Reg SCI Does Not Go Far Enough

 

After a long wait, the SEC adopted a new rule yesterday known as Reg SCI.  Reg SCI which stands for Regulation Systems Compliance and Integrity states:

“Under Regulation SCI, self-regulatory organizations, certain alternative trading systems (ATSs), plan processors, and certain exempt clearing agencies will be required to have comprehensive policies and procedures in place for their technological systems.  The rules also provide a framework for these entities to, among other things, take appropriate corrective action when systems issues occur; provide notifications and reports to the SEC regarding systems problems and systems changes; inform members and participants about systems issues; conduct business continuity testing; and conduct annual reviews of their automated systems.”

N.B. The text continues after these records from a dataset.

Fischerella-sp-NIES-3754 (paromita98/RECONSTRUCTION-OF-GENOME-SCALE-METABOLIC-MODEL): Escherichia coli serotype O:1B/Salmonella enterica serotype O:42 O antigen biosynthesis
Organism: an organism or community that the file does not name
3 reactions and 1 gene.

- H2O + UDP-N-acetylglucosamine → UDP + N-Acetyl-D-mannosamine in the cytosol. UDP-N-acetyl-D-glucosamine 2-epimerase (EC 5.1.3.14), encoded by NZ_AP017305_1_1913368_1912274. KEGG R00414; MetaNetX MNXR105025.
- UDP-N-acetylglucosamine ⇌ UDP-N-acetyl-D-mannosamine in the cytosol. UDP-N-acetyl-D-glucosamine 2-epimerase (EC 5.1.3.14), encoded by NZ_AP017305_1_1913368_1912274. MetaNetX MNXR105024.
- H2O + UDP-N-acetyl-D-mannosamine → UDP + N-Acetyl-D-mannosamine in the cytosol. N-acetyl-D-mannosamine N-acetylmannosaminohydrolase (EC 5.1.3.14), encoded by NZ_AP017305_1_1913368_1912274. MetaNetX MNXR107680.
Alanine and aspartate metabolism in Cutibacterium acnes HL103PA1
Subsystem of AGORA2 Cutibacterium acnes HL103PA1, a genome-scale metabolic model of Cutibacterium acnes HL103PA1, version 2.01. It holds 11 reactions and 12 genes.

1. L-alanine dehydrogenase, EC 1.4.1.1
   L-alanine + H2O + NAD+ -> H+ + NADH + Ammonium + Pyruvate  (cytosol)
   Genes: 765061.3.294.peg or 765061.3.2412.peg

2. D-alanine aminotransferase
   L-glutamate + Pyruvate <-> 2-Oxoglutarate + D-alanine  (cytosol)

3. D-alanine--D-alanine ligase (EC 6.3.2.4)
   2 D-alanine + ATP -> ADP + D-Alanyl-D-alanine + H+ + phosphate  (cytosol)

4. Alanine Racemase, EC 5.1.1.1
   L-alanine <-> D-alanine  (cytosol)
   Genes: 765061.3.306.peg

5. N-Acetyl-L-Aspartate Amidohydrolase, EC 3.5.1.15
   N-acetyl-L-aspartate(2-) + H2O -> Acetate + L-aspartate  (cytosol)
   Genes: WP_002513724.1 or HMPREF9341_RS03460

6. Argininosuccinate Synthase, EC 6.3.4.5
   L-aspartate + ATP + L-citrulline -> AMP + N(omega)-(L-Arginino)succinate + H+ + Diphosphate  (cytosol)
   Genes: 765061.3.224_23.peg

7. Argininosuccinate Lyase, EC 4.3.2.1
   N(omega)-(L-Arginino)succinate <-> L-arginine + Fumarate  (cytosol)
   Genes: 765061.3.1255_26.peg or 765061.3.7_25.peg

8. Asparagine Synthase (Glutamine-Hydrolysing), EC 6.3.5.4
   L-aspartate + ATP + L-glutamine + H2O -> AMP + L-asparagine + L-glutamate + H+ + Diphosphate  (cytosol)

9. L-Asparagine:hydroxylamine gamma-aspartyltransferase
   L-asparagine + H+ + Hydroxylamine <-> L-Aspartylhydroxamate + Ammonium  (cytosol)
   Genes: WP_075260112.1

10. L-Asparagine Amidohydrolase / Cyanoamino Acid Metabolism / Nitrogen Metabolism Ec:3.5.1.1 Ec:3.5.1.38
   L-asparagine + H2O -> L-aspartate + Ammonium  (cytosol)
   Genes: 765061.3.773_16.peg

11. L-aspartase, EC 4.3.1.1
   L-aspartate -> Fumarate + Ammonium  (cytosol)
   Genes: HMPREF9341_RS08590 or WP_075260122.1
Methylglyoxal Degradation I (SMP0345780)

Organism: Prevotella intermedia ATCC 25611 = DSM 20706
Category: Metabolite Pathway / Metabolic
Propagated by homology from SMP0002125

Description:
The degradation of methylglyoxal starts with methylglyoxal being degraded by interacting with glutathione and a glyoxalase resulting in the release of a (R)-S-lactoylglutatione. This compound in turn reacts with a water molecule through a glyoxalase II resulting in the releas of glutathione, a hydrogen ion and an R-lactate. The R-lactate in turn reacts with an ubiquinone through a D-lactate dehydrogenase resulting in the release of an ubiquinol and a pyruvate which can then be incorporated the pyruvate metabolism
Porphyrin and chlorophyll metabolism in Desulfitobacterium dehalogenans (strain ATCC 51507 / DSM 9161 / JW/IU-DC1)
Subsystem of Path2Models BMID000000142715, a genome-scale metabolic model of Desulfitobacterium dehalogenans (strain ATCC 51507 / DSM 9161 / JW/IU-DC1). It holds 42 reactions and 30 genes.
The model assigns no subsystems; reactions are grouped by the KEGG pathway of their KEGG reaction. Arrows are two-way because the pipeline did not curate directions.

1. Uroporphyrinogen I carboxy-lyase (MNXR5289_i), EC 4.1.1.37
   4 H(+) + uroporphyrinogen I <-> 4 CO(2) + coproporphyrinogen I  (intracellular)
   Genes: Desde_0171

2. coproporphyrinogen-III:S-adenosyl-L-methionine oxidoreductase(decarboxylating) (MNXR1273_i), EC 1.3.99.22
   2 CO(2) + 2 5'-deoxyadenosine + protoporphyrinogen(2-) + 2 L-methionine zwitterion <-> 2 S-adenosyl-L-methionine + coproporphyrinogen III(4-)  (intracellular)
   Genes: Desde_3021 or Desde_3671

3. S-adenosyl-L-methionine:uroporphyrin-III C-methyltransferase (MNXR32574_i), EC 2.1.1.107
   H(+) + 2 S-adenosyl-L-homocysteine + dihydrosirohydrochlorin <-> 2 S-adenosyl-L-methionine + uroporphyrinogen III(8-)  (intracellular)
   Genes: Desde_2799

4. S-adenosyl-L-methionine:cobalt-factor-II C20-methyltransferase (MNXR59918_i), EC 2.1.1.151
   H(+) + S-adenosyl-L-homocysteine + cobalt-factor III <-> S-adenosyl-L-methionine + cobalt-sirohydrochlorin  (intracellular)
   Genes: Desde_1229

5. R05809 (MNXR30917_i), EC 2.1.1.131
   S-adenosyl-L-homocysteine + cobalt-precorrin 4 <-> S-adenosyl-L-methionine + cobalt-precorrin 3  (intracellular)
   Genes: Desde_1232

6. cobalt-precorrin-4 methyltransferase (MNXR30918_i), EC 2.1.1.133
   H(+) + S-adenosyl-L-homocysteine + cobalt-precorrin 5 <-> S-adenosyl-L-methionine + cobalt-precorrin 4  (intracellular)
   Genes: Desde_1230

7. S-adenosyl-L-methionine:precorrin-4 C20-methyltransferase (MNXR32098_i), EC 2.1.1.130
   H(+) + precorrin-3A(7-) + S-adenosyl-L-homocysteine <-> S-adenosyl-L-methionine + dihydrosirohydrochlorin  (intracellular)
   Genes: Desde_1229

8. S-adenosyl-L-methionine:precorrin-3B C17-methyltransferase (MNXR4114_i), EC 2.1.1.131
   2 H(+) + precorrin-4(8-) + S-adenosyl-L-homocysteine <-> precorrin-3B(7-) + S-adenosyl-L-methionine  (intracellular)
   Genes: Desde_1232

9. S-adenosyl-L-methionine:precorrin-4 C11 methyltransferase (MNXR4113_i), EC 2.1.1.133
   H(+) + precorrin-5(8-) + S-adenosyl-L-homocysteine <-> precorrin-4(8-) + S-adenosyl-L-methionine  (intracellular)
   Genes: Desde_1230

10. S-Adenosyl-L-methionine:1-precorrin-6Y C5,15-methyltransferase (C-12-decarboxylating) (MNXR32100_i), EC 2.1.1.132
   2 H(+) + CO(2) + precorrin-8X(7-) + 2 S-adenosyl-L-homocysteine <-> 2 S-adenosyl-L-methionine + precorrin-6B  (intracellular)
   Genes: Desde_1228

11. S-adenosyl-L-methionine:cobalt-precorrin-5B (C1)-methyltransferase (MNXR60511_i), EC 2.1.1.195
   2 H(+) + S-adenosyl-L-homocysteine + cobalt-precorrin-6A <-> S-adenosyl-L-methionine + Cobalt-precorrin 5B  (intracellular)
   Genes: Desde_1227

12. cobalt-precorrin 5A acylhydrolase (MNXR60510_i), EC 3.7.1.12
   H(+) + acetaldehyde + Cobalt-precorrin 5B <-> 2 H(+) + H2O + cobalt-precorrin 5  (intracellular)
   Genes: Desde_1231

13. precorrin-6Y:NADP+ oxidoreductase (MNXR32809_i), EC 1.3.1.54
   H(+) + H(+) + precorrin-6A + NADPH <-> NADP(+) + precorrin-6B  (intracellular)
   Genes: Desde_1233

14. L-glutamate-semialdehyde: NADP+ oxidoreductase(L-glutamyl-tRNA(Glu)-forming) (MNXR48203_i), EC 1.2.1.70
   H(+) + NADPH + L-glutamyl-tRNA(Glu) <-> (S)-4-amino-5-oxopentanoic acid zwitterion + NADP(+) + tRNA(Glu)  (intracellular)
   Genes: Desde_2801

15. (S)-4-Amino-5-oxopentanoate 4,5-aminomutase (MNXR2422_i), EC 5.4.3.8
   5-aminolevulinate <-> (S)-4-amino-5-oxopentanoic acid zwitterion  (intracellular)
   Genes: Desde_2794

16. R05812 (MNXR55165_i), EC 1.3.1.54
   H(+) + cobalt-precorrin-6A + NADPH <-> NADP(+) + cobalt-dihydro-precorrin 6  (intracellular)
   Genes: Desde_1233

17. L-glutamate:tRNA(Glu) ligase (AMP-forming) (MNXR48752_i), EC 6.1.1.17, 6.1.1.24
   ATP + L-glutamate + tRNA(Glu) <-> diphosphate(3-) + AMP + L-glutamyl-tRNA(Glu)  (intracellular)
   Genes: Desde_0399

18. R05222 (MNXR356_i), EC 2.7.7.62
   H(+) + GTP + adenosylcobinamide phosphate(1-) <-> diphosphate(3-) + adenosylcobinamide-GDP  (intracellular)
   Genes: Desde_2752

19. R05223 (MNXR496_i), EC 2.7.8.26
   H(+) + GMP(3-) + adenosylcobalamin <-> adenosylcobinamide-GDP + alpha-ribazole  (intracellular)
   Genes: Desde_2753

20. S-Adenosyl-L-methionine:uroporphyrin-III C-methyltransferase (MNXR32398_i), EC 1.3.1.76, 2.1.1.107
   H(+) + NADH(2-) + sirohydrochlorin <-> NAD(+) + dihydrosirohydrochlorin  (intracellular)
   Genes: Desde_2802

21. Uroporphyrinogen-III carboxy-lyase (MNXR5288_i), EC 4.1.1.37
   4 H(+) + uroporphyrinogen III(8-) <-> 4 CO(2) + coproporphyrinogen III(4-)  (intracellular)
   Genes: Desde_0171

22. L-threonine-O-3-phosphate carboxy-lyase (MNXR5061_i), EC 4.1.1.81
   H(+) + O-phosphonato-L-threonine(2-) <-> CO(2) + (R)-1-ammoniopropan-2-yl phosphate(1-)  (intracellular)
   Genes: Desde_1241

23. adenosylcobyric acid:(R)-1-aminopropan-2-yl phosphate ligase (MNXR469_i), EC 6.3.1.10
   H(+) + ADP + adenosylcobinamide phosphate(1-) + phosphate <-> (R)-1-ammoniopropan-2-yl phosphate(1-) + ATP + adenosylcobyrate  (intracellular)
   Genes: Desde_1237

24. R05225 (MNXR36170_i), EC 6.3.5.10
   4 H(+) + 4 ADP + adenosylcobyrate + 4 L-glutamate + 4 phosphate <-> adenosylcob(III)yrinate a,c-diamide + 4 H2O + 4 ATP + 4 L-glutamine zwitterion  (intracellular)
   Genes: Desde_1236

25. ATP:cob(I)yrinic acid-a,c-diamide Cobeta-adenosyltransferase (MNXR55175_i), EC 2.5.1.17
   H(+) + ATP + Cob(I)yrinate a,c diamide <-> adenosylcob(III)yrinate a,c-diamide + triphosphate(4-)  (intracellular)
   Genes: Desde_2474 or Desde_3609

26. ATP:cobinamide Cobeta-adenosyltransferase (MNXR1053_i), EC 2.5.1.17
   H(+) + cob(I)inamide + ATP <-> triphosphate(4-) + adenosylcobinamide  (intracellular)
   Genes: Desde_2474 or Desde_3609

27. R05221 (MNXR495_i), EC 2.7.1.156
   H(+) + ADP + adenosylcobinamide phosphate(1-) <-> ATP + adenosylcobinamide  (intracellular)
   Genes: Desde_2752

28. R06558 (MNXR60183_i), EC 2.7.1.156
   H(+) + GTP + adenosylcobinamide <-> H(+) + GDP(2-) + adenosylcobinamide phosphate(1-)  (intracellular)
   Genes: Desde_2752

29. adenosylcobyric acid:(R)-1-aminopropan-2-ol ligase (ADP-forming) (MNXR468_i), EC 6.3.1.10
   H(+) + adenosylcobinamide + ADP + phosphate <-> (2R)-2-hydroxypropylammonium + ATP + adenosylcobyrate  (intracellular)
   Genes: Desde_1237

30. adenosylcobinamide amidohydrolase (MNXR494_i), EC 3.5.1.90
   H2O + adenosylcobinamide <-> (2R)-2-hydroxypropylammonium + adenosylcobyrate  (intracellular)
   Genes: Desde_1237

31. R05224 (MNXR36169_i), EC 6.3.5.9
   2 H2O + 2 ATP + 2 L-glutamine zwitterion + hydrogenobyrinate <-> 2 H(+) + 2 ADP + 2 L-glutamate + 2 phosphate + hydrogenobyrinate a,c-diamide  (intracellular)
   Genes: Desde_0276 or Desde_1238

32. cobyrinate:L-glutamine amido-ligase (ADP-forming) (MNXR36227_i), EC 6.3.5.11
   2 H(+) + 2 ADP + 2 L-glutamate + 2 phosphate + cob(II)yrinic acid a,c diamide(4-) <-> cob(II)yrinate(6-) + 2 H2O + 2 ATP + 2 L-glutamine zwitterion  (intracellular)
   Genes: Desde_0276 or Desde_1238

33. R05814 (MNXR55166_i), EC 5.4.1.2
   cob(II)yrinate(6-) <-> cobalt-precorrin-8X  (intracellular)
   Genes: Desde_1235

34. Coproporphyrinogen:oxygen oxidoreductase(decarboxylating) (MNXR1272_i), EC 1.3.3.3
   2 H(+) + dioxygen + coproporphyrinogen III(4-) <-> 2 CO(2) + 2 H2O + protoporphyrinogen(2-)  (intracellular)
   Genes: Desde_3021 or Desde_3671

35. Hydroxymethylbilane hydro-lyase(cyclizing) (MNXR5287_i), EC 4.2.1.75
   H2O + uroporphyrinogen III(8-) <-> preuroporphyrinogen(8-)  (intracellular)
   Genes: Desde_2799

36. porphobilinogen:(4-[2-carboxyethyl]-3-[carboxymethyl]pyrrol-2-yl)methyltransferase (hydrolysing) (MNXR2980_i), EC 2.5.1.61, 4.2.1.24, 4.3.1.8
   H2O + 4 porphobilinogen(1-) <-> 4 NH4(+) + preuroporphyrinogen(8-)  (intracellular)
   Genes: Desde_2800

37. 5-aminolevulinate hydro-lyase (adding 5-aminolevulinate and cyclizing; porphobilinogen-forming) (MNXR4380_i), EC 4.2.1.24
   H(+) + 2 H2O + porphobilinogen(1-) <-> 2 5-aminolevulinate  (intracellular)
   Genes: Desde_2797

38. S-Adenosyl-L-methionine:uroporphyrin-III C-methyltransferase (MNXR55914_i), EC 4.99.1.4
   H(+) + 2 H(+) + siroheme <-> Fe(2+) + sirohydrochlorin  (intracellular)
   Genes: Desde_2802

39. Fe(II):oxygen oxidoreductase (MNXR2250_i), EC 1.16.3.1
   4 H(+) + 4 Fe(2+) + dioxygen <-> 4 Fe(3+) + 2 H2O  (intracellular)
   Genes: Desde_1793

40. Precorrin 8X 11,12-methylmutase (MNXR32101_i), EC 5.4.1.2
   H(+) + precorrin-8X(7-) <-> hydrogenobyrinate  (intracellular)
   Genes: Desde_1235

41. Nicotinate-nucleotide:dimethylbenzimidazole phospho-D-ribosyltransferase (MNXR3837_i), EC 2.4.2.21
   H(+) + alpha-ribazole 5'-phosphate(2-) + nicotinate <-> 5,6-dimethylbenzimidazole + nicotinate beta-D-ribonucleotide  (intracellular)
   Genes: Desde_2751

42. ATP:L-threonine O-phosphotransferase (MNXR5062_i), EC 2.7.1.177
   H(+) + O-phosphonato-L-threonine(2-) + ADP <-> L-threonine zwitterion + ATP  (intracellular)
   Genes: Desde_1240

Considering how reliant our market is now on technology, we think that most folks would agree that the testing and maintenance checks which Reg SCI calls for are a good idea for our nations stock exchanges.  But does this new rule go far enough?  Should large broker dealers have also been covered under the new rule?  SEC Commissioner Kara Stein sure thinks they should have been.  In a public statement released yesterday, Commissioner Stein noted the many organizations that Reg SCI will not cover:

“Regulation SCI will, among other things, require approximately 44 entities to establish written policies and procedures reasonably designed to ensure that their systems have the capacity, integrity, resiliency, availability, and security adequate to maintain their operational capability.

But this is not enough. Specifically, today’s rule leaves out over 4,400 broker-dealers, 32 alternative trading venues trading equities, and 43 alternative trading venues trading fixed income and other non-equity securities.

Put another way, around $14 trillion worth of equity trades are ignored by Regulation SCI. We should be doing more in this rule. I am disappointed in this missed opportunity because so many important trading centers are left out.

Further, the rule also ignores intraday proprietary trading firms that use sophisticated algorithms to interact at high speeds with the market.”

​It disappoints us also that large internalizing broker dealers, which interact with a significant amount of retail order flow, are not covered under Reg SCI.  This means that firms like Knight Capital, which wreaked  havoc on the market in August 2012 when their rogue algorithm lost the firm $440 million in 45 minutes, are not covered under the new rule.  In response, internalizers like Knight have argued that they are already regulated under the SEC Market Access Rule and that their role in the market is not as critical as exchanges since orders can be routed around them if their systems fail.

And it’s not just large brokers that pose a systemic risk.  Even rather obscure proprietary high frequency trading firms (which will not be covered under Reg SCI) can pose systemic risk.  Take a look at this story that Professor Donald Mackenzie told in his paper “Be Grateful For Drizzle”:

“In a New York coffeehouse, a former high-frequency trader told me matter of factly that one of his colleagues had once made the simplest of slip-ups in a program: what mathematicians call a ‘sign error’, interchanging a plus and a minus. When the program started to run it behaved rather like the Knight program, building bigger and bigger trading positions, in this case at an exponential rate: doubling them, then redoubling them, and so on. ‘It took him 52 seconds to realise what was happening, something was terribly wrong, and he pressed the red button,’ stopping the program. ‘By then we had lost $3 million.’ The trader’s manager calculated ‘that in another twenty seconds at the rate of the geometric progression,’ the trading firm would have been bankrupt, ‘and in another fifty or so seconds, our clearing broker’ – a major Wall Street investment bank – ‘would have been bankrupt, because of course if we’re bankrupt our clearing broker is responsible for our debts … it wouldn’t have been too many seconds after that the whole market would have gone.’‘”

Sure sounds like a lot of risk to us.  We think Commissioner Stein best summed up the lack of Reg SCI coverage with these questions:

Shouldn’t everyone with direct access to the trading centers have to implement basic policies and procedures to ensure that their computer systems are stable, secure, and contribute to resiliency in our market? Just as we license drivers and register and inspect vehicles for the safety and soundness on our nation’s roadways, shouldn’t there be minimum requirements or standards for anyone with direct electronic access to the equity markets?

This seems logical and prudent to us but unfortunately the industry lobbyists didn’t think so and have won this battle to minimize the new rule.